Credit score comparison (theoretical):

  • 15-year path: 728 start → 745 after 5 years (paid down 19% of home value)
  • 30-year path: 728 start → 738 after 5 years (paid down 5% of home value)

The 15-year would have built credit slightly faster due to more paid principal showing responsible debt management. But the difference was minimal (7 points) and my 738 score still qualified for best rates on everything.

The Bottom Line: 30-Year + Invest Worked for Me

After 5 years, choosing the 30-year mortgage and investing the $780/month payment difference has created:

  • $11,200 more total wealth ($180,600 vs $169,400)
  • $58,400 in liquid investments (vs $0 with 15-year)
  • Financial flexibility that saved me during job loss and emergencies
  • Optionality to pay off mortgage early if I choose using portfolio

Even with below-average investment returns (6.77% actual vs 10% historical average), the strategy outperformed the 15-year paydown approach.

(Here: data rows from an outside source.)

Operon: hisS
Species: Escherichia coli K-12 MG1655
Database: RegulonDB 14.5
Location: 2639301-2640575, reverse strand
Promoter sequences: the transcription start is the capital letter

Genes in order:
1. hisS (b2514): histidine—tRNA ligase

Transcription units:
- hisS, from promoter hisSp (sigma70), start -67 from hisS, sequence agcaggttgaaaaataataacgtgatgggaagcgcctcgcttcccgtgtatgattgaaccCgcatggctcccgaaacattg. Unrated evidence, PMID 2991272.
SUCNR1 in adipocytes controls energy homeostasis by modulating circadian clock and LEP expression. (Mouse)
GO-CAM causal activity model. Organism: Mus musculus.
Gene products: Bmal1, Cebpa, Lep, Mapk8, Prkaa1, Sucnr1

Steps, upstream to downstream:
1. G protein-coupled receptor activity, enabled by Sucnr1 [PMID 18820681]
   occurs in: plasma membrane (part of white adipocyte) [GO_REF:0000033]
   part of: energy homeostasis [PMID 36977414]
   small-molecule activator (+): succinate(2-)
   indirectly positively regulates (+) step 2 (Prkaa1 AMP-activated protein kinase activity) [PMID 18820681]
2. AMP-activated protein kinase activity, enabled by Prkaa1 [MGI:MGI:5005039, PMID 21459323]
   occurs in: cytoplasm (part of white adipocyte) [PMID 18381428]
   part of: energy homeostasis [PMID 36977414]
   indirectly positively regulates (+) step 3 (Mapk8 JUN kinase activity) [MGI:MGI:5005039, PMID 21459323]
3. JUN kinase activity, enabled by Mapk8 [MGI:MGI:1855744, PMID 10811224]
   occurs in: cytoplasm (part of white adipocyte) [PMID 29078390]
   part of: energy homeostasis [PMID 36977414]
   indirectly positively regulates (+) step 4 (Bmal1 transcription coregulator activity) [MGI:MGI:1855744, PMID 10811224]
4. transcription coregulator activity, enabled by Bmal1 [PMID 26166747]
   input: Cebpa [PMID 26166747]
   occurs in: nucleus (part of white adipocyte) [MGI:MGI:5882311, PMID 26776516]
   part of: circadian regulation of gene expression (part of energy homeostasis) [MGI:MGI:5568140, MGI:MGI:6331398, PMID 24736997, PMID 31294688]
   directly positively regulates (+) step 5 (Cebpa DNA-binding transcription activator activity, RNA polymerase II-specific) [PMID 26166747]
5. DNA-binding transcription activator activity, RNA polymerase II-specific, enabled by Cebpa [PMID 26166747, PMID 36977414]
   input: Lep [PMID 26166747, PMID 36977414]
   occurs in: nucleus (part of white adipocyte) [PMID 36977414]
   part of: energy homeostasis [PMID 36977414]
   indirectly positively regulates (+) step 6 (Lep hormone activity) [PMID 26166747, PMID 36977414]
6. hormone activity, enabled by Lep [GO_REF:0000033]
   occurs in: extracellular region [GO_REF:0000033]
   part of: energy homeostasis [PMID 36977414]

The key was discipline—I automated the $701/month investment and treated it like a required payment. Without that discipline, I would have spent the difference and the 15-year forced savings would have been better.

Use mortgage term calculators at financial planning tools to model your specific situation, connect with advisors at Browse Lenders who can help you evaluate term options, and consider refinancing strategies if your situation changes over time.

The “right” answer depends on your discipline, time horizon, risk tolerance, and financial goals. For me, 30-year + invest was optimal.